Распространенное суждение: кто хорошо говорит, плохо пишет — не подходило к Ермакову — в произведениях его всегда сохраняется терпкость и пленительность многокрасочной устной речи, ощущается редкостное совпадение особенностей дарования и формы выражения ее.
Какое же удовольствие в наш век усредненного, слишком грамотного литературного языка прочитать хотя бы такие строки о солдате Афонюшке из сказа «Память»:
«Младочертом глядит с фотографии. Левый ус, как всегда, в развихренье, в распыл мелки бесы раздернули, правый, бдительный, тоже проказу и шустрость таит для предбудущей шкоды…
Приключенчецкой жил мужичок.
Звонкопевный, в журавлиную силушку, голос имел, некорыстенький ростик, зовомый «попу до пупка», востропятую поспешь в ногах и проворный сметливый ум. Грамотешка церковноприходская, а на выдумку, вымысел!.. Упомянутый поп его иезуитом за глаза называл. Потому как Афоня со сцены персону сию не отпускал…»
Подчас кажется: Ермакову не хватает обычных слов, и он «ткет» какие-то свои узоры, поворачивая слово и так, и эдак, придавая ему то ласковый, то уменьшительный, то насмешливый оттенок. Нет, наверное, необходимости множить такие примеры, но очень хочется привести еще отрывок из рассказа колхозного сторожа («Зорька на яблочке»).
«Присядет он рядышком, плащишко свой на коленях разместит и — ровно полянку в карманах да в башлыке прихоронил: струечку мяты нос причует, земляничка заистомляется, луговая купавка померещится, тмин-самосейка — полем пахнёт… Неподмесным полевым зазывистым таким надыхом пастухи одни только пропитываются. По соковой ягоде ходят, на медогон-траве дремлют, со всякого цвет-растенья пахучие дымки, вихорки их окуривают, из-под радуги берестяным ковшичком пьют — удивительно ли?

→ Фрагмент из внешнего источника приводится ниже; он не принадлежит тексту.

Nucleotide interconversion in Enterococcus faecalis KB1
Subsystem of AGORA2 Enterococcus faecalis KB1, a genome-scale metabolic model of Enterococcus faecalis KB1, version 2.01. It holds 61 reactions and 31 genes.

reaction | equation | compartment | EC | gene rule | PMID
23PDE2: 2,3-Cyclic UMP 3-nucleotidohydrolase | 2,3-cyclic UMP(1-) + H2O => 3-UMP(2-) + H+ | cytosol | 3.1.4.16 | Enterococcus_faecalis_KB1__.RAST.CDS.431 or Enterococcus_faecalis_KB1__.RAST.CDS.2839 or Enterococcus_faecalis_KB1__.RAST.CDS.433 | -
23PDE4: 2,3-Cyclic CMP 3-nucleotidohydrolase | 2,3-Cyclic CMP + H2O => 3-cmp + H+ | cytosol | 3.1.4.16 | Enterococcus_faecalis_KB1__.RAST.CDS.433 or Enterococcus_faecalis_KB1__.RAST.CDS.431 or Enterococcus_faecalis_KB1__.RAST.CDS.2839 | -
23PDE7: 2,3-Cyclic AMP 3-nucleotidohydrolase | 2,3-Cyclic AMP + H2O => 3-AMP(2-) + H+ | cytosol | 3.1.4.16 | Enterococcus_faecalis_KB1__.RAST.CDS.2839 or Enterococcus_faecalis_KB1__.RAST.CDS.431 or Enterococcus_faecalis_KB1__.RAST.CDS.433 | -
23PDE9: 2,3-Cyclic GMP 3-nucleotidohydrolase | 2,3-Cyclic GMP + H2O => 3-GMP + H+ | cytosol | 3.1.4.16 | Enterococcus_faecalis_KB1__.RAST.CDS.2839 or Enterococcus_faecalis_KB1__.RAST.CDS.431 or Enterococcus_faecalis_KB1__.RAST.CDS.433 | -
ADK1: Adenylate Kinase | AMP + ATP <=> 2 ADP | cytosol | 2.7.4.3 | Enterococcus_faecalis_KB1__.RAST.CDS.660 | -
ADK2: adenylate kinase (Inorganic triphosphate) | AMP + triphosphate(5-) <=> ADP + Diphosphate | cytosol | 2.7.4.3 | Enterococcus_faecalis_KB1__.RAST.CDS.660 | -
ADNCYC: Adenylate Cyclase | ATP => 3,5-cyclic AMP(1-) + Diphosphate | cytosol | 4.6.1.1 | Enterococcus_faecalis_KB1__.RAST.CDS.2666 or Enterococcus_faecalis_KB1__.RAST.CDS.2666 | -
ADPRDP: ADPribose Diphosphatase | ADPribose + H2O => AMP + 2 H+ + alpha-D-Ribose 5-phosphate | cytosol | 3.6.1.13 | Enterococcus_faecalis_KB1__.RAST.CDS.2641 | -
BPNT: 3, 5-Bisphosphate Nucleotidase | H2O + adenosine 3,5-bismonophosphate(4-) => AMP + phosphate | cytosol | 3.1.3.7, 3.1.3.97 | - | -
CYTDK1: ATPcytidine 5-Phosphotransferase | ATP + Cytidine => ADP + CMP + H+ | cytosol | 2.7.1.213, 2.7.1.48 | Enterococcus_faecalis_KB1__.RAST.CDS.1237 | -
CYTDK2: cytidine kinase (GTP) | Cytidine + GTP => CMP + GDP + H+ | cytosol | 2.7.1.213, 2.7.1.48 | Enterococcus_faecalis_KB1__.RAST.CDS.1237 | -
CYTK1: Cytidylate Kinase (CMP) | ATP + CMP <=> ADP + CDP | cytosol | 2.7.4.14, 2.7.4.25 | Enterococcus_faecalis_KB1__.RAST.CDS.1940 | -
NDPK3: Nucleoside-Diphosphate Kinase (ATP:CDP) | ATP + CDP <=> ADP + CTP | cytosol | 2.7.4.6 | Enterococcus_faecalis_KB1__.RAST.CDS.1444 | -
RNTR3: ribonucleoside-triphosphate reductase (CTP) | CTP + Reduced thioredoxin => dCTP + H2O + Oxidized thioredoxin | cytosol | 1.17.4.2 | Enterococcus_faecalis_KB1__.RAST.CDS.778 | -
NDPK7: Nucleoside-Diphosphate Kinase (ATP:dCDP) | ATP + dCDP <=> ADP + dCTP | cytosol | 2.7.4.6 | Enterococcus_faecalis_KB1__.RAST.CDS.1444 | -
RNDR3: Ribonucleoside-Diphosphate Reductase (CDP) | CDP + Reduced thioredoxin => dCDP + H2O + Oxidized thioredoxin | cytosol | 1.17.4.1 | (Enterococcus_faecalis_KB1__.RAST.CDS.1037 or Enterococcus_faecalis_KB1__.RAST.CDS.1882) and Enterococcus_faecalis_KB1__.RAST.CDS.1036 and Enterococcus_faecalis_KB1__.RAST.CDS.1035 | -
CYTK2: Cytidylate Kinase (dCMP) | ATP + dCMP <=> ADP + dCDP | cytosol | 2.7.4.13, 2.7.4.14, 2.7.4.25 | Enterococcus_faecalis_KB1__.RAST.CDS.1940 | -
DURIK1: Deoxyuridine Kinase (ATP:Deoxyuridine) | ATP + Deoxyuridine => ADP + dUMP + H+ | cytosol | 2.7.1.145, 2.7.1.21 | Enterococcus_faecalis_KB1__.RAST.CDS.2774 | -
TMDS: Thymidylate Synthase | dUMP + 5,10-Methylenetetrahydrofolate => 7,8-Dihydrofolate + dTMP | cytosol | 2.1.1.45 | Enterococcus_faecalis_KB1__.RAST.CDS.1968 | -
DTMPK: DTMP Kinase | ATP + dTMP => ADP + dTDP | cytosol | 2.7.4.12, 2.7.4.13, 2.7.4.9 | Enterococcus_faecalis_KB1__.RAST.CDS.768 | -
NDPK4: Nucleoside-Diphosphate Kinase (ATP:dTDP) | ATP + dTDP <=> ADP + dTTP | cytosol | 2.7.4.6 | Enterococcus_faecalis_KB1__.RAST.CDS.1444 | -
DURIPP: Deoxyuridine Phosphorylase | Deoxyuridine + phosphate <=> 2-Deoxy-D-ribose 1-phosphate + uracil | cytosol | 2.4.2.1, 2.4.2.2, 2.4.2.3, 2.4.2.4 | (Enterococcus_faecalis_KB1__.RAST.CDS.623 or Enterococcus_faecalis_KB1__.RAST.CDS.622) or Enterococcus_faecalis_KB1__.RAST.CDS.612 | -
GK1: Guanylate Kinase (GMP:ATP) | ATP + GMP <=> ADP + GDP | cytosol | 2.7.4.8 | Enterococcus_faecalis_KB1__.RAST.CDS.193 or Enterococcus_faecalis_KB1__.RAST.CDS.2740 | -
GMPR: GMP Reductase | GMP + 2 H+ + NADPH => IMP + NADP+ + Ammonium | cytosol | 1.7.1.7 | Enterococcus_faecalis_KB1__.RAST.CDS.2506 | -
ADSS: Adenylosuccinate Synthase | L-aspartate + GTP + IMP => N6-(1,2-Dicarboxyethyl)-AMP + GDP + 2 H+ + phosphate | cytosol | 6.3.4.4 | Enterococcus_faecalis_KB1__.RAST.CDS.390 | -
IMPD: IMP Dehydrogenase | H2O + IMP + NAD+ => H+ + NADH + Xanthosine 5-phosphate | cytosol | 1.1.1.205 | Enterococcus_faecalis_KB1__.RAST.CDS.329 | -
NTD10: 5-Nucleotidase (XMP) | H2O + Xanthosine 5-phosphate => phosphate + xanthosine | cytosol | 3.1.3.5 | Enterococcus_faecalis_KB1__.RAST.CDS.433 or Enterococcus_faecalis_KB1__.RAST.CDS.431 | -
PUNP7: Purine-Nucleoside Phosphorylase (Xanthosine) | phosphate + xanthosine <=> alpha-D-Ribose 1-phosphate + Xanthine | cytosol | 2.4.2.-, 2.4.2.1 | Enterococcus_faecalis_KB1__.RAST.CDS.622 or Enterococcus_faecalis_KB1__.RAST.CDS.623 | -
PUNP1: Purine-Nucleoside Phosphorylase (Adenosine) | Adenosine + phosphate <=> Adenine + alpha-D-Ribose 1-phosphate | cytosol | 2.4.2.1 | Enterococcus_faecalis_KB1__.RAST.CDS.623 or Enterococcus_faecalis_KB1__.RAST.CDS.622 | -
ADD: adenine deaminase | Adenine + H2O + H+ => Hypoxanthine + Ammonium | cytosol | 3.5.4.2 | Enterococcus_faecalis_KB1__.RAST.CDS.1697 | -
HXAND: hypoxanthine dehydrogenase | H2O + Hypoxanthine + NAD+ => H+ + NADH + Xanthine | cytosol | 1.17.1.4 | Enterococcus_faecalis_KB1__.RAST.CDS.2764 or Enterococcus_faecalis_KB1__.RAST.CDS.2764 | -
XTSNH: Xanthosine hydrolase | H2O + xanthosine => D-ribose + Xanthine | cytosol | 3.2.2.8 | Enterococcus_faecalis_KB1__.RAST.CDS.2237 | -
INSH: Inosine hydrolase | H2O + Inosine => Hypoxanthine + D-ribose | cytosol | 3.2.2.8 | Enterococcus_faecalis_KB1__.RAST.CDS.2237 | -
NDPK1: Nucleoside-Diphosphate Kinase (ATP:GDP) | ATP + GDP <=> ADP + GTP | cytosol | 2.7.4.6 | Enterococcus_faecalis_KB1__.RAST.CDS.1444 | -
NDPK2: Nucleoside-Diphosphate Kinase (ATP:UDP) | ATP + UDP <=> ADP + UTP | cytosol | 2.7.4.6 | Enterococcus_faecalis_KB1__.RAST.CDS.1444 | -
CTPS1: CTP Synthase (NH3) | ATP + Ammonium + UTP => ADP + CTP + 2 H+ + phosphate | cytosol | 6.3.4.2 | Enterococcus_faecalis_KB1__.RAST.CDS.1624 | -
CYTDK4: UTPcytidine 5-phosphotransferase | Cytidine + UTP => CMP + H+ + UDP | cytosol | 2.7.1.48 | Enterococcus_faecalis_KB1__.RAST.CDS.1237 | -
RNTR4: ribonucleoside-triphosphate reductase (UTP) | Reduced thioredoxin + UTP => dUTP + H2O + Oxidized thioredoxin | cytosol | 1.17.4.2 | Enterococcus_faecalis_KB1__.RAST.CDS.778 | -
NDPK6: Nucleoside-Diphosphate Kinase (ATP:dUDP) | ATP + dUDP <=> ADP + dUTP | cytosol | 2.7.4.6 | Enterococcus_faecalis_KB1__.RAST.CDS.1444 | -
NTD7: 5-Nucleotidase (AMP) | AMP + H2O => Adenosine + phosphate | cytosol | 3.1.3.5 | Enterococcus_faecalis_KB1__.RAST.CDS.431 or Enterococcus_faecalis_KB1__.RAST.CDS.433 | -
NTD9: 5-Nucleotidase (GMP) | GMP + H2O => Guanosine + phosphate | cytosol | 3.1.3.5 | Enterococcus_faecalis_KB1__.RAST.CDS.431 or Enterococcus_faecalis_KB1__.RAST.CDS.433 | -
GNNUC: Guanosine ribohydrolase | Guanosine + H2O => Guanine + D-ribose | cytosol | 3.2.2.1 | Enterococcus_faecalis_KB1__.RAST.CDS.2237 | -
RNDR1: Ribonucleoside-Diphosphate Reductase (ADP) | ADP + Reduced thioredoxin => dADP + H2O + Oxidized thioredoxin | cytosol | 1.17.4.1 | (Enterococcus_faecalis_KB1__.RAST.CDS.1037 or Enterococcus_faecalis_KB1__.RAST.CDS.1882) and Enterococcus_faecalis_KB1__.RAST.CDS.1035 and Enterococcus_faecalis_KB1__.RAST.CDS.1036 | -
GK2: guanylate kinase (GMPdATP) | dATP + GMP <=> dADP + GDP | cytosol | 2.7.4.8 | Enterococcus_faecalis_KB1__.RAST.CDS.193 or Enterococcus_faecalis_KB1__.RAST.CDS.2740 | -
NDPK8: Nucleoside-Diphosphate Kinase (ATP:dADP) | ATP + dADP <=> ADP + dATP | cytosol | 2.7.4.6 | Enterococcus_faecalis_KB1__.RAST.CDS.1444 | -
r0345: ATP:AMP Phosphotransferase Ec:2.7.4.11 | ATP + dAMP(2-) <=> ADP + dADP | cytosol | 2.7.4.11 | Enterococcus_faecalis_KB1__.RAST.CDS.660 | -
RNDR2: Ribonucleoside-Diphosphate Reductase (GDP) | GDP + Reduced thioredoxin => dGDP + H2O + Oxidized thioredoxin | cytosol | 1.17.4.1 | (Enterococcus_faecalis_KB1__.RAST.CDS.1882 or Enterococcus_faecalis_KB1__.RAST.CDS.1037) and Enterococcus_faecalis_KB1__.RAST.CDS.1036 and Enterococcus_faecalis_KB1__.RAST.CDS.1035 | -
DGK1: Deoxyguanylate Kinase (dGMP:ATP) | ATP + dGMP <=> ADP + dGDP | cytosol | 2.7.4.12, 2.7.4.13, 2.7.4.8 | Enterococcus_faecalis_KB1__.RAST.CDS.2740 or Enterococcus_faecalis_KB1__.RAST.CDS.193 | -
NDPK5: Nucleoside-Diphosphate Kinase (ATP:dGDP) | ATP + dGDP <=> ADP + dGTP | cytosol | 2.7.4.6 | Enterococcus_faecalis_KB1__.RAST.CDS.1444 | -
RNDR4: Ribonucleoside-Diphosphate Reductase (UDP) | Reduced thioredoxin + UDP => dUDP + H2O + Oxidized thioredoxin | cytosol | 1.17.4.1 | (Enterococcus_faecalis_KB1__.RAST.CDS.1037 or Enterococcus_faecalis_KB1__.RAST.CDS.1882) and Enterococcus_faecalis_KB1__.RAST.CDS.1036 and Enterococcus_faecalis_KB1__.RAST.CDS.1035 | -
RNTR1: ribonucleoside-triphosphate reductase (ATP) | ATP + Reduced thioredoxin => dATP + H2O + Oxidized thioredoxin | cytosol | 1.17.4.2 | Enterococcus_faecalis_KB1__.RAST.CDS.778 | -
RNTR2: ribonucleoside-triphosphate reductase (GTP) | GTP + Reduced thioredoxin => dGTP + H2O + Oxidized thioredoxin | cytosol | 1.17.4.2 | Enterococcus_faecalis_KB1__.RAST.CDS.778 | -
TMDK1: Thymidine Kinase (ATP:Thymidine) | ATP + Thymidine => ADP + dTMP + H+ | cytosol | 2.7.1.145, 2.7.1.21 | Enterococcus_faecalis_KB1__.RAST.CDS.2774 | -
URIDK1: uridylate kinase (UMP) | ATP + UMP => ADP + UDP | cytosol | 2.7.4.22 | - | -
CYTDK3: ITPcytidine 5-phosphotransferase | Cytidine + ITP(3-) => CMP + H+ + IDP(3-) | cytosol | 2.7.4.14 | Enterococcus_faecalis_KB1__.RAST.CDS.1940 | -
NDPK9: Nucleoside-Diphosphate Kinase (ATP:IDP) | ATP + IDP(3-) <=> ADP + ITP(3-) | cytosol | 2.7.4.6 | Enterococcus_faecalis_KB1__.RAST.CDS.1444 | -
DADA: Deoxyadenosine Deaminase | 2-deoxyadenosine + H2O + H+ => Deoxyinosine + Ammonium | cytosol | 3.5.4.4 | Enterococcus_faecalis_KB1__.RAST.CDS.610 | -
DADNK: Deoxyadenosine Kinase | ATP + 2-deoxyadenosine => ADP + dAMP(2-) + H+ | cytosol | 2.7.1.145, 2.7.1.74, 2.7.1.76 | Enterococcus_faecalis_KB1__.RAST.CDS.1158 and Enterococcus_faecalis_KB1__.RAST.CDS.1158 | -
NTD6: 5-Nucleotidase (dAMP) | dAMP(2-) + H2O => 2-deoxyadenosine + phosphate | cytosol | 3.1.3.5, 3.1.3.89 | Enterococcus_faecalis_KB1__.RAST.CDS.431 or Enterococcus_faecalis_KB1__.RAST.CDS.433 | -
NTD8: 5-Nucleotidase (dGMP) | dGMP + H2O => Deoxyguanosine + phosphate | cytosol | 3.1.3.5, 3.1.3.89 | Enterococcus_faecalis_KB1__.RAST.CDS.431 or Enterococcus_faecalis_KB1__.RAST.CDS.433 | -
r0456: ATP:Deoxyguanosine 5-Phosphotransferase | ATP + Deoxyguanosine => ADP + dGMP + H+ | cytosol | 2.7.1.113 | Enterococcus_faecalis_KB1__.RAST.CDS.1158 and Enterococcus_faecalis_KB1__.RAST.CDS.1158 | -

Весь витамин земли ихний!»
Густо заправленный просторечиями, сибирскими озорными словечками, природным юмором — язык Ермакова иногда и нарушал привычные «нормы». Встречались у него на первых порах перехлесты, излишества и перегруженность образностью, но эти издержки шли не от изыска или нарочитости, а от естества поистине народного таланта.
Не из словаря Даля, не из памятного непременного писательского блокнотика вливалась в его язык стихия местного присловья, поговорок, пословиц, поскладушек — они его коренные, впитанные с детства, с опытом жизни.
Родился Иван Ермаков 27 января 1924 года на юге Тюменской области в деревне Михайловке Казанского района, богаты эти места и светлыми березовыми лесами (что будут шуметь во многих его сказах), и тучными нивами, и сенокосными угодьями, и хлебосольными песенными праздниками.
В большой крестьянской семье Михаила Тихоновича и Анны Михайловны росло двенадцать детей. Климат дома был здоровый: работящий и безунывный. Многое взял Иван и от неутомимой в работе бабушки Пелагеи Васильевны, что пекла внукам «превкусных хлебных жаворонков и лебеденков», и от дедов Михаила и Тихона — «с бусорью чуток», и от веселого нрава отца, но больше всего от матери Анны Михайловны — человека неистребимой душевной силы. До преклонных лет, живя уже в Тюмени, сохранила она свой бесценный речевой дар, удивляя и радуя всех, кто бывал в доме писателя Ермакова.
В деревне трудовые навыки воспитывали сызмала. «Пятилетним вывез меня отец на пашню, — вспоминал Иван Михайлович. — Впрочем, кто из моих деревенских сверстников не побывал в таком возрасте на пашне… Неискушенные наши предки вряд ли подозревали, что именно этим вешним весенним деньком открывают синеглазые сопливые колумбы первозданную красоту луговых и березовых америк, что именно в этот первый выезд в широкое, как мир, поле ребячья ладонька, впервые после материнской груди, приласкается ко второй, теперь уже вечной кормилице-земле, что именно вот здесь, в борозде, разминая пахучий комочек весенней земли, обретает маленький россиянин шестое чувство — чувство Родины».
Многое закладывает в человеке детство, особенно в художнике, и счастлив он, коли соединятся в чистых истоках его горячая любовь к родной земле и радость труда во имя ее.
Рос Иван Ермаков в суровое и интересное время, когда под напором нового трудно переворачивался старый вековой уклад, когда еще свежа была в семьях односельчан память о кровавых расправах Колчака, зверствах кулацкого мятежа, о героизме первых коммунаров. Но уже гудели на колхозных полях машины, девушки заводили вечерами любимую, песню того времени: «Прокати нас, Петруша, на тракторе, до околицы нас прокати», а в переполненной читальне деревенские активисты ставили антирелигиозные пьесы с частушками собственного сочинения.